Schramsberg does use the optical sorter for some batches of Pinot Noir that go into its sparkling rosés. But he said even for still wines, he changes the setting for less rigorous sorting of Pinot than Cabernet.
“Generally speaking, we are screening out a little bit less on the Pinot side,” Davies said. “We’re picking a little less ripe; around 14% alcohol is targeted. You’re not going to have quite as many raisins. With Pinot Noir, we might have a little more tolerance for green berries as well. On the Cab side, we accept fewer green berries. We’re picking it riper so you’re going to be kicking out a little bit more, up to 5%.”

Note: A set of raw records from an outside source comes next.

Carbohydrate-active enzymes of one genome, by CAZy family (locus or protein name [GenBank protein]).
Glycoside Hydrolases (GH) in 41 proteins; GlycosylTransferases (GT) in 25 proteins; Carbohydrate Esterases (CE) in 3 proteins; Auxiliary Activitys (AA) in 1 proteins; Carbohydrate-Binding Modules (CBM) in 10 proteins

GH2
  KVP08_010720 [QXN23142.1]
GH3
  KVP08_009450 (NagZ) [QXN26752.1]
GH13
  KVP08_009350 [QXN26735.1]
  KVP08_009375 [QXN26737.1]
  KVP08_009345 [QXN26734.1]
  KVP08_000360 (GtfA) [QXN25104.1]
GH15
  KVP08_010205 [QXN26892.1]
GH18+CBM5+CBM5
  KVP08_005890 [QXN26114.1]
GH20
  KVP08_005240 [QXN25993.1]
GH23
  KVP08_021760 [QXN27330.1]
  KVP08_014970 (MltF) [QXN23878.1]
  KVP08_020650 [QXN24918.1]
  KVP08_011705 [QXN23318.1]
GH23+CBM50+CBM50
  KVP08_002845 [QXN25557.1]
GH23+CBM50+CBM50+CBM50
  KVP08_009000 [QXN26674.1]
GH43
  KVP08_010945 [QXN23179.1]
  KVP08_010990 [QXN23188.1]
  KVP08_011010 [QXN23192.1]
  KVP08_010985 [QXN23187.1]
  KVP08_011030 [QXN23196.1]
GH43+CBM13
  KVP08_011015 [QXN23193.1]
GH57
  KVP08_014880 [QXN23863.1]
GH77
  KVP08_006090 (MalQ) [QXN26151.1]
GH97
  KVP08_010240 [QXN26898.1]
GH103
  KVP08_008495 [QXN27045.1]
  KVP08_008955 [QXN26666.1]
  KVP08_016330 (MltB) [QXN24111.1]
GH108
  KVP08_009275 [QXN26722.1]
GH109
  KVP08_022540 (fragment) [QXN27559.1]
  KVP08_013840 [QXN23700.1]
  KVP08_007245 [QXN26364.1]
GH146
  KVP08_011000 [QXN23190.1]
GH186
  KVP08_016840 [QXN24205.1]
  KVP08_008220 [QXN26536.1]
  KVP08_010035 [QXN26859.1]
GHnc
  KVP08_011200 [QXN23227.1]
  KVP08_005030 [QXN25953.1]
  KVP08_016335 [QXN24112.1]
  KVP08_012035 (MltG) [QXN23373.1]
GT1
  KVP08_002090 [QXN25414.1]
GT2
  KVP08_010040 (MdoH) [QXN26860.1]
  KVP08_010625 [QXN26969.1]
  KVP08_019495 [QXN27140.1]
  KVP08_014445 (fragment) [QXN23785.1]
  KVP08_020925 [QXN24971.1]
  KVP08_014460 (fragment) [QXN23788.1]
  KVP08_014450 (fragment) [QXN23786.1]
  KVP08_020955 [QXN24976.1]
GT4
  KVP08_014475 (fragment) [QXN27093.1]
  KVP08_020950 [QXN24975.1]
  KVP08_020965 [QXN24978.1]
GT5
  KVP08_006115 [QXN27026.1]
GT9
  KVP08_020970 [QXN24979.1]
GT19
  KVP08_006750 (LpxB) [QXN26271.1]
GT26
  KVP08_010620 [QXN26968.1]
GT28
  KVP08_001920 (MurG) [QXN25390.1]
GT30
  KVP08_020980 (WaaA) [QXN24981.1]
GT35
  KVP08_006105 [QXN26154.1]
GT51
  KVP08_016985 (MtgA) [QXN27125.1]
  KVP08_018115 (MrcB) [QXN24450.1]
  KVP08_001300 [QXN25271.1]
GT104
  KVP08_011310 (EarP) [QXN23246.1]
GT119
  KVP08_001915 (FtsW) [QXN25389.1]
  KVP08_016325 (RodA) [QXN24110.1]
CE9
  KVP08_007265 (NagA) [QXN26368.1]
  KVP08_005255 (NagA) [QXN25996.1]
CE11
  KVP08_001945 (LpxC) [QXN25395.1]
AA10+CBM73
  KVP08_016745 (GbpA) [QXN24187.1]
CBM48+GH13
  KVP08_006095 (GlgB) [QXN26152.1]
  KVP08_006100 (GlgX) [QXN26153.1]
CBM50
  KVP08_000145 [QXN25067.1]
  KVP08_015600 [QXN23987.1]
  KVP08_018260 [QXN24479.1]

Together, these records describe Shewanella putrefaciens SA70.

This Year Mildew, Next Year Raisins
The adjustability of optical sorters is important because every vintage presents a different problem to be sorted out.
In a rainy year, broken berries should be avoided because they could have mildew. Newer machines can be set to recognize berries by the shape. Berries that are not perfectly round can be assumed compromised and are rejected.
Increasingly, though, excess heat is the greater problem facing West Coast wineries. Heat waves can cause winegrapes to shrivel into raisins. A generation ago, this might not have been a problem. Essentially, Mother Nature is recreating the “appassimento” grape-drying process used to make Amarone. But raisins raise the potential alcohol of wine at a time when many wineries are striving for greater balance.
“We can target raisins; we can’t eliminate 100% of them but we can eliminate most of them,” Cruzan said. “That became especially important in 2024 after that extensive heat wave we had in September.”
Merdan said developing Raisin Mode was one of Pellenc’s most important upgrades between its original version and the current machine.
“In 2022, we added a special raisin-rejection mode: Super Raisin Mode,” Merdan said. “We have a built-in safety for if we have a good berry right next to the raisin because that’s a net loss. We would normally skip that raisin because it would reject the good berry. But in raisin-rejection mode, it would push that raisin out. You’ll have more good berries in the rejection bin.
“In ’22, we had a big heat wave,” Merdan said. “We had a lot of raisins, and people wanted to make sure they got rid of all the raisins, even at the cost of good berries. Our customers are okay with sacrificing for a clean bucket of fruit.”
That said, some wineries still prefer to sort winegrapes the old-fashioned way.
“No, we are not using an optical sorter,” said Georg Salzner, president of Castello di Amorosa in Calistoga. “We are a medieval castle.”